We would therefore argue that all renewable projects developed
before 1990 should also be excluded from green supply offerings
on grounds of additionality even if they are ineligible for ROCs
and/or CCL exemption. Any renewable green supply offerings made
to the domestic market should of course forego the CCL exemption
benefits as this would clearly be double-counting.
3.13 The date of 1 April 2011 for ending
the eligibility under the Renewables Obligation of all co-fired
biomass from energy crops will restrict the number of such schemes
that will be able to make the necessary returns on investment.
It is unrealistic to expect that major changes in agricultural
practice to produce sufficient energy crops will occur on these
timescales The agricultural sector will need to be convinced of
the business case for energy crops and see a long term future
for them. In order for maximum potential to be reached new harvesting
equipment, cultivation techniques etc will have to be developed.
The four year lead times of short rotation crops also need to
be reflected in the timescales especially as planting for 2002
is only likely to result in a few thousand hectares at best.
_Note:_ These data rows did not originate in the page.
Organism: Saccharomyces cerevisiae S288C
Source: Gene Ontology annotations
Aspect: biological process
Evidence codes: IBA biological aspect of ancestor; IDA direct assay; IGI genetic interaction; IMP mutant phenotype; RCA reviewed computational analysis

Genes annotated directly (3):
- SUC2 (beta-fructofuranosidase SUC2): involved in, IMP PMID:2834091; IDA PMID:363706; IDA PMID:3902817; IBA; 1 more
- MAL12 (alpha-glucosidase MAL12): involved in, IGI with MAL11 PMID:20471265; IBA
- MAL32 (alpha-glucosidase MAL32): involved in, IDA PMID:20471265; IBA

Genes annotated directly: involved in, IBA (5):
- IMA4 (oligo-1,6-glucosidase IMA4)
- IMA1 (oligo-1,6-glucosidase IMA1)
- IMA5 (oligo-1,6-glucosidase IMA5)
- IMA3 (oligo-1,6-glucosidase IMA3)
- IMA2 (oligo-1,6-glucosidase IMA2)

GO term: sucrose catabolic process
The chemical reactions and pathways resulting in the breakdown of sucrose, the disaccharide fructofuranosyl-glucopyranoside.
Identifier: GO:0005987
Synonyms: sucrose breakdown; sucrose catabolism; sucrose degradation
Parent terms: is a sucrose metabolic process; is a disaccharide catabolic process
CALCOCO1 (Homo sapiens): relations recorded in MSigDB transcription factor motif sets

CALCOCO1 has its expression controlled by BPTF; ETS2; FOXA1; FOXJ2; JUN; MAZ; NHLH1; PAX2; PAX4; PPARA; REL; RELA; REPIN1; RUNX1; SP1; SPZ1; STAT6; TEAD1; ZHX2.
Disease: Sleep Disorders, Circadian Rhythm
Species: Homo sapiens
Database: DisGeNET, curated associations
UMLS: C0877792
Class: Pathologic Function

Associated genes (5):
- AANAT (aralkylamine N-acetyltransferase): score 0.30; CTD; 1 papers
- CRY1 (cryptochrome circadian regulator 1): score 0.30; CTD; 0 papers
- NFIL3 (nuclear factor, interleukin 3 regulated): score 0.30; CTD; 1 papers
- RORC (RAR related orphan receptor C): score 0.30; CTD; 1 papers
- BHLHE40 (basic helix-loop-helix family member e40): score 0.30; CTD; 1 papers
# Prolonged bleeding time

Organism: Homo sapiens
Source: Enrichr library DisGeNET
Set type: genes associated with a disease
Resource: https://www.disgenet.org

Genes (33):
VWF, TEK, GP6, WIPF1, WAS, SLC35A1, JAK2, ADAMTS2, NBEAL2, CALR, TBXAS1, GATA1, GP1BA, GATA2, CD36, NF1, GFI1B, MAP2K2, MYH9, F2, TP53, MPL, F5, HPS1, ITGA2B,
RASGRP2, ITGB3, TET2, RIN2, RUNX1, GP9, SH2B3, GP1BB
# chronic neurovisceral acid sphingomyelinase deficiency

Organism: Homo sapiens
Source: GenCC gene-disease validity submissions

Genes (1):
- SMPD1 (sphingomyelin phosphodiesterase 1): supportive (autosomal recessive, Orphanet) PMID:15877209 PMID:28406489

Identifier: MONDO:0850058
MBP
Homo sapiens, miEAA, NPInter mature

microRNAs (98):
- hsa-miR-934
- hsa-miR-34b-3p
- hsa-miR-1909-3p
- hsa-miR-515-3p
- hsa-miR-320b
- hsa-miR-3201
- hsa-miR-449b-3p
- hsa-miR-222-3p
- hsa-miR-10a-3p
- hsa-miR-27b-3p
- hsa-miR-4322
- hsa-miR-4262
- hsa-miR-138-2-3p
- hsa-miR-1266-5p
- hsa-miR-202-3p
- hsa-miR-451a
- hsa-miR-1910-5p
- hsa-miR-543
- hsa-miR-27a-3p
- hsa-miR-943
- hsa-miR-141-3p
- hsa-miR-378a-3p
- hsa-miR-449a
- hsa-miR-548n
- hsa-miR-136-3p
- hsa-miR-22-3p
- hsa-miR-149-3p
- hsa-miR-320e
- hsa-miR-34c-3p
- hsa-miR-561-3p
- hsa-miR-196a-3p
- hsa-miR-1197
- hsa-miR-1257
- hsa-miR-3192-5p
- hsa-miR-489-3p
- hsa-miR-504-5p
- hsa-miR-4314
- hsa-miR-662
- hsa-miR-377-3p
- hsa-miR-4273
- hsa-miR-551b-3p
- hsa-miR-885-3p
- hsa-miR-320c
- hsa-miR-1224-3p
- hsa-miR-532-3p
- hsa-miR-548t-5p
- hsa-miR-873-5p
- hsa-miR-599
- hsa-miR-16-2-3p
- hsa-miR-3170
- hsa-miR-200a-3p
- hsa-miR-371a-3p
- hsa-miR-506-3p
- hsa-miR-4316
- hsa-miR-502-3p
- hsa-miR-3162-5p
- hsa-miR-181d-5p
- hsa-miR-181c-3p
- hsa-miR-335-3p
- hsa-miR-516b-3p
- hsa-miR-124-3p
- hsa-miR-940
- hsa-miR-34a-3p
- hsa-miR-4282
- hsa-miR-3160-3p
- hsa-miR-519e-3p
- hsa-miR-181a-3p
- hsa-miR-4296
- hsa-miR-1914-3p
- hsa-miR-637
- hsa-miR-513b-5p
- hsa-miR-4265
- hsa-miR-1231
- hsa-miR-195-3p
- hsa-miR-365a-3p
- hsa-miR-1258
- hsa-miR-4328
- hsa-miR-609
- hsa-miR-935
- hsa-miR-93-3p
- hsa-miR-4270
- hsa-miR-3164
- hsa-miR-3148
- hsa-miR-320a-3p
- hsa-miR-513a-3p
- hsa-miR-30b-3p
- hsa-miR-449c-3p
- hsa-miR-3157-5p
- hsa-miR-19a-3p
- hsa-miR-494-3p
- hsa-miR-188-3p
- hsa-miR-181b-5p
- hsa-miR-10b-3p
- hsa-miR-629-3p
- hsa-miR-483-3p
- hsa-miR-3197
- hsa-miR-320d
- hsa-miR-764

3.14 We believe that all energy crop technologies,
including co-firing, should be available as options for renewable
developers. It would be in keeping with the principles of the
RO that the market should be left to decide which renewable technologies
are most appropriate to deliver the obligation without artificial
restrictions. We would advocate that co-firing of biomass with
waste should also be eligible as well as with fossil fuel.
3.15 It would appear sensible to review
policy so that the deadlines for achieving a minimum percentage
of energy crops be extended substantially and integrated with
a scheme to promote the necessary agricultural developments. The
removal of the incentive would prevent economic payback being
achieved and the projects would not be started to the detriment
of the energy crop sector as a whole. We would suggest that this
should be extended to cover the projected growth period of the
obligation, which would allow energy crops to be established as
a viable agricultural activity and increase the overall demand
for energy crops when compared with the proposed 2006 restriction.
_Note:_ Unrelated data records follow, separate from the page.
gastrointestinal system disease
Homo sapiens, Alliance of Genome Resources disease annotations

A disease of anatomical entity that is located in the gastrointestinal tract.

Identifier: DOID:77
Synonyms: alimentary system disease; Cholera Infantum; digestive system disease; digestive system diseases; digestive system disorder; Functional Gastrointestinal Disorder
Parent terms: is a disease of anatomical entity
Child terms with annotated genes: autoimmune disease of gastrointestinal tract (155); autosomal recessive cutis laxa type IC (1); diarrhea (32); gastroenteritis (271); pancreas disease (659); hepatobiliary disease (1270); mouth disease (515); intestinal disease (1060); appendix disease (2); esophageal disease (237); stomach disease (364); Gastrointestinal Motility Disorders (18); Digestive System Abnormalities (111); Digestive System Neoplasms (1266); Peritoneal Diseases (25); Gastrointestinal Neoplasms (1158); Digestive System Fistula (14); Gastrointestinal defects and immunodeficiency syndrome (1)
Further genes annotated only to more specific terms: 2391
Evidence codes: IAGP association of genotype and phenotype; IDA direct assay; IEA electronic annotation; IEP expression pattern; IGI genetic interaction; IMP mutant phenotype

Associated genes (54):
- MECP2 (methyl-CpG binding protein 2): implicated, IAGP PMID:22331013
- EPHB2 (EPH receptor B2): marker via orthology, IEA based on Ephb2 (Rno)
- VCAM1 (vascular cell adhesion molecule 1): implicated, IAGP PMID:11361181
- MSH3 (mutS homolog 3): implicated, IAGP PMID:9401011
- GDNF (glial cell derived neurotrophic factor): marker via orthology, IEA based on Gdnf (Rno)
- DNMT1 (DNA methyltransferase 1): marker via orthology, IEA based on Dnmt1 (Rno)
- VWF (von Willebrand factor): marker via orthology, IEA based on Vwf (Rno)
- EDN1 (endothelin 1): marker via orthology, IEA based on Edn1 (Rno)
- HDAC8 (histone deacetylase 8): marker, IEP PMID:16771768
- CXCR4 (C-X-C motif chemokine receptor 4): implicated, IMP PMID:15994964
- SLCO1B3 (solute carrier organic anion transporter family member 1B3): marker, IEP PMID:25611302
- CYP2C19 (cytochrome P450 family 2 subfamily C member 19): implicated, IAGP PMID:25605208
- GLI2 (GLI family zinc finger 2): marker via orthology, IEA based on Gli2 (Rno) | marker, IEP PMID:20146882
- SERPINE1 (serpin family E member 1): marker, IEP PMID:25530106
- APC (APC regulator of Wnt signaling pathway): implicated, IAGP PMID:9369932
- MSH6 (mutS homolog 6): implicated, IAGP PMID:9401011
- SLC11A1 (solute carrier family 11 member 1): implicated, IGI PMID:29635781
- F3 (coagulation factor III, tissue factor): marker via orthology, IEA based on F3 (Rno)
- F10 (coagulation factor X): marker via orthology, IEA based on F10 (Rno)
- COL3A1 (collagen type III alpha 1 chain): marker via orthology, IEA based on Col3a1 (Rno)
- HES1 (hes family bHLH transcription factor 1): marker via orthology, IEA based on Hes1 (Rno)
- SLC26A9 (solute carrier family 26 member 9): implicated, IGI PMID:29635781
- XDH (xanthine dehydrogenase): implicated via orthology, IEA based on Xdh (Rno)
- SERPINH1 (serpin family H member 1): marker via orthology, IEA based on Serpinh1 (Rno) | implicated via orthology, IEA based on Serpinh1 (Rno)
- TGFB1 (transforming growth factor beta 1): marker via orthology, IEA based on Tgfb1 (Rno)
- RUNX3 (RUNX family transcription factor 3): implicated, IDA PMID:15471559
- CFTR (CF transmembrane conductance regulator): implicated, IGI PMID:29635781
- NPSR1 (neuropeptide S receptor 1): implicated, IAGP PMID:25091462
- F5 (coagulation factor V): marker via orthology, IEA based on F5 (Rno)
- SHH (sonic hedgehog signaling molecule): marker, IEP PMID:20146882 | implicated, IDA PMID:25148746 | marker via orthology, IEA based on Shh (Rno)
- CYP1A1 (cytochrome P450 family 1 subfamily A member 1): implicated, IAGP PMID:19168589
- MIR17 (microRNA 17): marker, IEP PMID:30598338
- SERPINC1 (serpin family C member 1): implicated, IDA PMID:18458955
- SLC6A14 (solute carrier family 6 member 14): implicated, IGI PMID:29635781
- HOXD13 (homeobox D13): marker via orthology, IEA based on Hoxd13 (Rno)
- ERCC1 (ERCC excision repair 1, endonuclease non-catalytic subunit): marker, IEP PMID:20461087
- NOTCH1 (notch receptor 1): implicated via orthology, IEA based on Notch1 (Rno)
- CCN2 (cellular communication network factor 2): marker via orthology, IEA based on Ccn2 (Rno)
- TNFAIP6 (TNF alpha induced protein 6): implicated via orthology, IEA based on Tnfaip6 (Rno)
- CFD (complement factor D): marker via orthology, IEA based on Cfd (Rno)
- KIT (KIT proto-oncogene, receptor tyrosine kinase): implicated, IAGP PMID:9697690
- IGF2 (insulin like growth factor 2): marker, IEP PMID:16477536
- FGFR2 (fibroblast growth factor receptor 2): marker via orthology, IEA based on Fgfr2 (Rno)
- BMP4 (bone morphogenetic protein 4): marker, IEP PMID:20146882 | marker via orthology, IEA based on Bmp4 (Rno)
- GLI3 (GLI family zinc finger 3): marker via orthology, IEA based on Gli3 (Rno)
- PLA2G4A (phospholipase A2 group IVA): implicated, IAGP
- XBP1 (X-box binding protein 1): marker via orthology, IEA based on Xbp1 (Rno)
- ACE (angiotensin I converting enzyme): implicated via orthology, IEA based on Ace (Rno)
- SLC9A3 (solute carrier family 9 member A3): implicated, IGI PMID:29635781
- HOXA13 (homeobox A13): marker via orthology, IEA based on Hoxa13 (Rno)
- CD44 (CD44 molecule (IN blood group)): marker, IEP PMID:18091389
- ERN1 (endoplasmic reticulum to nucleus signaling 1): implicated via orthology, IEA based on Ern1 (Rno)
- AGER (advanced glycosylation end-product specific receptor): implicated via orthology, IEA based on Ager (Rno)
- TF (transferrin): implicated, IDA PMID:23055815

3.16 We would also advocate that greater
flexibility for co-firing should be allowed and that a lower de
minimis figure of perhaps 50 per cent for biomass comprising
of energy crops may be more appropriate. In particular we perceive
the restrictions on the ability to use agricultural wastes, such
as straw, as unhelpful.
3.17 We see no clear rationale to include
an end date for the eligibility of co-firing, which will deter
the development of energy crops rather than incentivise them.
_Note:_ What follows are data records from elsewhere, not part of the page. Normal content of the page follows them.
GO term: histone mRNA metabolic process
Species: Macaca mulatta
Database: Gene Ontology annotations
Description: The chemical reactions and pathways involving an mRNA encoding a histone.
Identifier: GO:0008334
Synonyms: histone mRNA metabolism
Parent terms: is a mRNA metabolic process
Child terms with annotated genes: mRNA 3'-end processing by stem-loop binding and cleavage (6); histone mRNA catabolic process (8)
Aspect: biological process
Evidence codes: IEA electronic annotation

Genes annotated directly (3):
- MBLAC1 (metallo-beta-lactamase domain containing 1): involved in, IEA
- NCBP1 (nuclear cap binding protein subunit 1): involved in, IEA
- NCBP2 (nuclear cap binding protein subunit 2): involved in, IEA

Further genes annotated to more specific terms (14):
LSM10, CPSF2, EXOSC10, LSM11, CPSF3, XRN1, EXOSC4, UPF1, DCP2, TENT2, MTPAP, ATM, ZNF473, SLBP
NUP37, ACTN3, CAPN10, TMEM208, SCG3, ESYT2, WDSUB1, ZFAND4, CA8, ZC3HAV1L, MCM6, LIAS, SLC44A1, ZNF251, GALNT9, IMPDH1, TBC1D13, PRCP, TATDN3, TAC4, ARMC9, ENDOV, CCDC18, FAM124A, RPL22L1,
SEC31A, WHR1, TCF7L2, FBXO36, ATG101, RAPSN, SMTN, INSM2, SEC16A, INTS11, FAM234B, KHDRBS1, FLNC, PTAR1, PSMC5, NFYA, RBKS, ZDHHC24, ACAD9, BZW1, NEDD8, TYMS, PDS5A, HIP1R, UCHL3,
C9orf85, JKAMP, RPL8, PPP1CC, ELAC2, KLHDC9, ZNF219, RGS19, USP4, B3GALNT1, PLCZ1, METTL22, SEMA7A, RAB10, SSUH2, C11orf71, GATD1, SP3, GPC6, HSBP1, ACAD10, POLR2J, ERO1A, RPL27A, RMI2,
FGFR1, NDUFA9, THNSL1, INA, PMP22, RCOR3, CCT6B, ZNHIT1, RGS2, GDPD5, TMEM106B, TUBB2A, SFT2D3, RNF170, ARPC1B, PPM1E, HUS1, CIART, ZFAND2A, TSLIG2, MRPL39, NDUFAF7, KIF22, GFRA1, ALDH7A1,
DPYSL3, RHOT1, AP1G1, MVD, PPP1R10, ACAT1, PEPD, UQCR11, METTL21A, DHX9, C21orf91, THOC6, TLCD4, MON2, TRIO, C11orf24, DHPS, EIF1AX, STRIP2, PASK, RCBTB2, TRIM8, PAK2, RNF41, TARS3,
LINS1, RARA, MPC1, MRPS7, HEXIM2, CCDC122, SPAG9, SAFB, IMMT, RBM34, EXOC8, NCBP2, H3C8, CPSF2, KBTBD3, PDCD6IP, MIR23A, NEUROG1, TUBGCP2, VWC2L, PUS7, DSTN, TMEM120A, TBX1, TMEM80,
COG6, TBC1D9B, PTRHD1, PSMD3, ZNF2, ALS2, CAMSAP2, DENR, TMEM67, ZC3H8, NBEAL1, RSPRY1, UBE2G2, SLC41A1, AKT2, PSMA7, CHRNA1, TAOK2, TRA2A, THAP4, SGO1, KLF5, ALDH3A2, FDX2, C7orf25,
ZNF436, TMEM132A, BRF1, PCDH1, TWIST2, CD19, TMED5, OAT, CCNB2, NOP56, RPAIN, MTFP1, TGFBRAP1, TNPO3, CA13, SYS1, TMEM179B, YARS1, SIPA1L1, RAPGEF6, BDP1, GABPB1, ZBTB14, HLA-DMA, NIPA2,
HERPUD1, SAR1B, RPUSD3, ZZEF1, MEX3B, TMEM167B, CALU, RWDD4, ASB7, ITGA3, DONSON, RANGAP1, MIR24-2, IQCC, PCBD2, INCENP, DNAJC16, CCNY, TNC, KDSR, WBP1, PTCD3, GINM1, SRSF5, PIKFYVE,
KXD1, NR2F1, CLCN7, STN1, JAK1, TRIM32, RPS14, SLC25A46, TRIAP1, BCCIP, TIMM13, MIR34B, KIAA0232, FECH, RAB39A, ANAPC1, NCK1, TBC1D20, ENTPD5, ZNRF3, MZT1, DDX23, NDUFA7, BHLHE41, MRPL1,
RPL10A, DPYSL2, MFAP3, CLN8, AUH, DTWD1, ERH, LETM2, PPME1, RAD9A, HMMR, LFNG, VMA12, TMPO, FNDC10, CASP9, TMF1, SF3A2, IVNS1ABP, PGPEP1, NHS, SEZ6L, AKR7A2, NUP153, C8orf82,
NBN, CSTB, CCDC91, PKP2, FSCN1, CD300LB, COMMD10, VDAC1, TRMO, RECQL4, MSRB3, HOXC9, HES6, UHMK1, UBN2, STK11, GPN2, ALKBH7, MXI1, GOPC, RPL37, AKAIN1, PRKAG1, POU4F1, ST6GALNAC1,
CMTM3, PSMB9, GAN, SREBF1, ZNF25, PRDX5, C1D, RPRD2, SLC9D1, RPL13A, DCTN4, ABTB2, JOSD1, TTLL1, MTNAP1, VGLL3, WDR1, TRAPPC6B, MTERF2, HERPUD2, SLC6A5, GID4, UQCRC1, PDZD7, HMGXB4,
GALNT10, GIGYF2, ENY2, RPH3A, WASF2, RAB3C, FADS1, XPA, SEC62, TPM4, TSR3, LACTB2, SIRT1, UBE2B, MTMR1, SKP2, LRTOMT, PTRH1, FSAF1, VASP, MXD4, HS2ST1, TIAL1, ZNRD2, PANK1,
SEPTIN5, FTSJ3, EXOC3L1, MTCH2, ATP5IF1, MIR27A, DPP3, PIAS3, ODC1, MLLT11, SAMHD1, RPL12, EPPIN, PHF21B, ADPRM, NSF, DCUN1D2, RPL36, TIMP3, IRF2BPL, IRAK4, GABARAPL2, MTHFD1L, NIPSNAP2, TTC9C,
RAF1, PTPRA, TNNC1, HTR5BP, TCF12, SEC24D, CLTA, COPS6, RPL7, RNFT2, TERF1, POM121, CNBP, SCN3B, HSPA12A, ANKRD6, CACNA1S, ZBTB44, PODNL1, DROSHA, FOXN4, LRRC24, LRIG1, TMEM87B, SDCBP,
SRXN1, SCD5, RPRD1B, YWHAQ, AZIN1, RELT, D2HGDH, NCS1, PDE7A, KPNA1, NAMPT, HILPDA, EIF3H, RBX1, POGLUT3, SNHG8, YJU2B, MYL6, RESP18, COXFA4L3, RAB2A, CNST, SNRNP48, ATP5F1C, SYNE1,
ODAD4, ITM2B, FPGS, CRYBA4, RTKN, SPTSSA, STMN3, GNB1, MED15, SLC35H1, MRPS10, SNRPB, MTCL1, CDK5RAP1, USP48, TBC1D17, GTF2A2, PRNP, CDC42SE1, NUP188, SIRAL1, DECR1, PRIMPOL, GNG4, DNAJA2,
NEK8, MIR5100, CBLB, VCPIP1, ZFP91, RBM15, STK38L, SYNJ1, ACTB, LYNX1, FBXL9P, FAM131B, DNAJC5, CYB5R4, FXR1, SSR4, CYREN, AIRE, TNFRSF12A, DVL2, MRPL43, ENPP5, RO60, MAEA, CCL25,
STRN3, ABHD17C, TAOK1, ARID1A, ANKHD1, CAMK1D, KMT5B, WDR91, ACAA2, SELENOH, SDHB, TRIM67, PRPF39, ZZZ3, ATXN2, BANF1, FANCL, CEP295, MCOLN1, SNRNP40, BLOC1S5, PDE8A, NRIP1, RUSC2, LRP6,
TEAD1, RUNX1, EXT1, NDUFA12, POLR3K, ELOVL1, SREBF2, SSR1, HIRIP3, SLTM, ACADL, RUBCN, STC2, NSMCE2, OTUD7A, NUDT2, DENND5A, KLC2, CHGA, NSUN2, SPTY2D1, UBA6, SPATS2, SMG1, SLC2A13,
DNAJA1, DCPH1, OSBPL2, ATP5MC3, HCFC1R1, MAN1B1, RABEP2, VAPA, PYGO2, FBXO21, TMEM126B, CISD2, ZDHHC21, ODAD3, BSX, EIF5A, SLC25A3, NALF1, MRPL48, ADD1, APOBEC3B, UNC5A, GPATCH8, CAPZA1, DTX4,
HBEGF, WDR12, ZBTB43, SCG2, CASC3, PIEZO1, SIX1, GPR135, TACSTD2, LATS1, TIMMDC1, DBR1, GOLGA1, EXO5, TAF4, ADNP, SUCLG1, SLC37A4, LDLR, EFHD2, DEDD, REXO4, ARID1B, ITM2C, RAP1B,
STARD7, FHIP1B, PPM1L, GLOD4, GNL1, HOXA13, LDB1, PSMA2, COQ10A, XRCC3, PREP, TSEN54, ATP5PD, APEX1, SKIC8, DIABLO, PTGIR, CAMK2N2, LAP3, ARHGAP28, PRMT7, OVCA2, APPL1, SYNRG, CLK1,
BOC, TAX1BP1, SNAP25, SAMM50, ZNF641, SMIM14, RNPEP, BSG, RASA1, PPP1R18, LGR6, FAM3C, PYURF, SNORA65, UPF2, FZD6, ZNF316, BCL6B, ATG4C, LIG4, BUD23, ZNF691, PRPF19, TMED2, MARCHF3,
FABP5, TMEM183A, RGS7, MRRF, XRCC4, RPL29, TSR1, SDF2, MIER1, RRAGC, HSP90B1, HS6ST1, SMARCD2, TMEM144, MEMO1, NT5C2, REL, SEMA6A, UHRF1, KDM1A, SHISAL1, SELENOF, RUMY1, SERF2, UBXN8,
EPB41L2, RAB5A, MRC2, PRPF3, CELF4, RGS16, MEGF8, MCCC1, CDC5L, MARCHF4, CELF3, ATP6AP2, SLC66A3, SKI, FHIP2A, BAG3, ISY1, TRAPPC11, AHDC1, NDUFV2, FGF18, ZFP36L2, THOC5, IGFN1, SPC24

The development of energy crops will evolve over several years
and if successful could be expected to near maximum potential
around the start of the next decade, which is also the end date
for co-firing. The removal of a major demand source for energy
crops at such a time will deter investment rather than stimulate
3.18 It would also be important to ensure
that other potential barriers to co-firing are not created and
the Environment Agency be encouraged to take a pragmatic approach
to the implementation of this technology.
Offshore Wind Leases
3.19 We are concerned that the guarantees
required by the Crown Estates under the terms of the offshore
wind leases will act as a barrier to entry to many offshore wind
developers and a major obstacle for the development of offshore
3.20 As a condition of the leases Crown
Estates propose that companies be required to offer a guarantee
of unlimited liability against third party damage. Under normal
circumstances third party damage would be an insurable risk except
that the Crown do not seem prepared to advise on which particular
risks companies should insure against. Consequently those companies
who are seeking the flexibility to use bank financing will not
be able to raise debt as this issue renders projects non-bankable.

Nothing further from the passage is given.